The Illusion of Authenticity

Authenticity is a frustrating topic to talk about in the church world. It is now a buzzword—like “relevant” has been for the last decade.

You can’t not talk about it because it’s a word that comes up again and again when you ask people what they’re looking for in a church.

At the same time, to deem it a strategy, or even a value, seems to defeat the purpose. The minute you try for authenticity, you immediately run the risk of ruining it.

A parallel that occurred to me recently comes from the world of design. Lately, I’ve seen a trend toward handwritten lettering. Particularly popular right now, especially with churches, is the brush cursive look.

I am a sucker for this look myself. Some of my favorite creatives—people like Mike Birbiglia and Brad Montague—use hand lettering throughout their work. Mike is a comedian who tells very personal stories as part of his shows. One of his earliest projects was called “My Secret Public Journal,” in which he read from his personal journal.

You might remember Brad from a recent episode of the Art of the Sermon podcast. He wrote and produced all of the Kid President YouTube videos with his young brother-in-law Robby. The handwritten graphics made total sense, as it fit with the simple, handmade cardboard Oval Office set.

The work of both of these guys clearly comes from the heart. Part of why they make such an impact on and form deep connections with audiences is because they truly are authentic. It isn’t an act. They show us who they are, share their perspective, and invite us to join in the journey.

During my interview with Brad, he shared that for a short time, they worked on a Kid President television show. The production company recreated everything for the show as a set, including Robby’s bedroom. They also recreated Brad’s handwriting as a font.

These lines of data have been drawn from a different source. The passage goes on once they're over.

Cardiolipin Biosynthesis CL(18:1(9Z)/18:2(9Z,12Z)/18:2(9Z,12Z)/22:0) (SMP0081623, PW082639)

Organism: Arabidopsis thaliana
Category: Metabolite Pathway / Metabolic

Description:
Cardiolipin (CL) is an important component of the inner mitochondrial membrane, and it is essential for the optimal function of numerous enzymes that are involved in mitochondrial energy metabolism (Wikipedia). Cardiolipin biosynthesis occurs mainly in the mitochondria. All membrane-localized enzymes are coloured dark green in the image. First, dihydroxyacetone phosphate (or glycerone phosphate) from glycolysis is used by the chloroplastic enzyme glycerol-3-phosphate dehydrogenase [NAD(+)] to synthesize sn-glycerol 3-phosphate. Second, the mitochondrial enzyme glycerol-3-phosphate acyltransferase esterifies an acyl-group to the sn-1 position of sn-glycerol 3-phosphate to form 1-acyl-sn-glycerol 3-phosphate (lysophosphatidic acid or LPA). Third, the enzyme 1-acyl-sn-glycerol-3-phosphate acyltransferase converts LPA into phosphatidic acid (PA or 1,2-diacyl-sn-glycerol 3-phosphate) by esterifying an acyl-group to the sn-2 position of the glycerol backbone. PA is then transferred to the inner mitochondrial membrane to continue cardiolipin synthesis. Fourth, magnesium-dependent phosphatidate cytidylyltransferase catalyzes the conversion of PA into CDP-diacylglycerol. Fifth, CDP-diacylglycerol--glycerol-3-phosphate 3-phosphatidyltransferase synthesizes phosphatidylglycerophosphate (PGP). Sixth, phosphatidylglycerophosphatase and protein-tyrosine phosphatase dephosphorylates PGP to form phosphatidylglycerol (PG). Last, cardiolipin synthase catalyzes the synthesis of cardiolipin by transferring a phosphatidyl group from a second CDP-diacylglycerol to PG. It requires a divalent metal cation cofactor.

Proteins:
Cardiolipin synthase (CMP-forming), mitochondrial (CLS, Q93YW7); Phosphatidate cytidylyltransferase 1 (CDS1, O04928); 1-acyl-sn-glycerol-3-phosphate acyltransferase 3 (LPAT3, Q9SYC8); Putative dual specificity protein phosphatase DSP8 (AT2G35680, Q9ZQP1); glycerol-3-phosphate acyltransferase 1 (GPAT1, Q9SHJ5); CDP-diacylglycerol--glycerol-3-phosphate 3-phosphatidyltransferase 1, chloroplastic (PGP1, O80952); Glycerol-3-phosphate dehydrogenase [NAD(+)] 1, chloroplastic (DHAPRD, Q9SCX9)

Metabolites:
CDP-DG(18:1(9Z)/18:2(9Z,12Z)); CDP-DG(18:2(9Z,12Z)/22:0); CL(18:1(9Z)/18:2(9Z,12Z)/18:2(9Z,12Z)/22:0); Coenzyme A; Cytidine monophosphate; Cytidine triphosphate; Dihydroxyacetone phosphate; Glycerol 3-phosphate; Hydrogen Ion; LPA(18:1(9Z)/0:0); Linoleoyl-CoA; NAD; NADH; Oleoyl-CoA; PA(18:1(9Z)/18:2(9Z,12Z)); PG(18:1(9Z)/18:2(9Z,12Z)); PGP(18:1(9Z)/18:2(9Z,12Z)); Phosphate; Pyrophosphate; Water

Reactions and transport:
1. NADH + Dihydroxyacetone phosphate + Hydrogen Ion => NAD + Glycerol 3-phosphate; catalysed by Glycerol-3-phosphate dehydrogenase [NAD(+)], chloroplastic (DHAPRD)
2. Oleoyl-CoA + Glycerol 3-phosphate => Coenzyme A + LPA(18:1(9Z)/0:0); catalysed by glycerol-3-phosphate acyltransferase 1 (GPAT1)
3. Linoleoyl-CoA + LPA(18:1(9Z)/0:0) => Coenzyme A + PA(18:1(9Z)/18:2(9Z,12Z)); catalysed by 1-acyl-sn-glycerol-3-phosphate acyltransferase 3 (LPAT3)
4. Transport: PA(18:1(9Z)/18:2(9Z,12Z)) [Mitochondrial Outer Membrane] => PA(18:1(9Z)/18:2(9Z,12Z)) [Mitochondrial Inner Membrane]
5. Cytidine triphosphate + PA(18:1(9Z)/18:2(9Z,12Z)) => CDP-DG(18:1(9Z)/18:2(9Z,12Z)) + Pyrophosphate; catalysed by Phosphatidate cytidylyltransferase 1 (CDS1); EC 2.7.7.41
6. CDP-DG(18:1(9Z)/18:2(9Z,12Z)) + Glycerol 3-phosphate => Cytidine monophosphate + PGP(18:1(9Z)/18:2(9Z,12Z)); catalysed by CDP-diacylglycerol--glycerol-3-phosphate 3-phosphatidyltransferase 1, chloroplastic (PGP1); EC 2.7.8.5
7. Water + PGP(18:1(9Z)/18:2(9Z,12Z)) => PG(18:1(9Z)/18:2(9Z,12Z)) + Phosphate; catalysed by Putative dual specificity protein phosphatase DSP8 (AT2G35680)
8. PG(18:1(9Z)/18:2(9Z,12Z)) + CDP-DG(18:2(9Z,12Z)/22:0) => Cytidine monophosphate + CL(18:1(9Z)/18:2(9Z,12Z)/18:2(9Z,12Z)/22:0); catalysed by Cardiolipin synthase (CMP-forming), mitochondrial (CLS)

Linked pathways:
Glycolysis via Dihydroxyacetone phosphate

References:
PMID 22409430, PMID 22303259, PMID 9628582, PMID 27862469, PMID 14593172, PMID 12897259, PMID 11130712, PMID 14993207, PMID 9085581, PMID 12068104, PMID 10617197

You can audibly hear Brad cringe. It just felt wrong. All he and Robby wanted to do was hang out, have fun, make videos, and challenge the world to be more awesome. This facade just wasn’t them. Even the handwriting was fake.

This is the issue I think churches run into the most. Instead of stripping away the things that stand in the way of authenticity, we try to create it—often forcing it.

And people can feel it. They know.

Because all we have really created is the illusion of authenticity.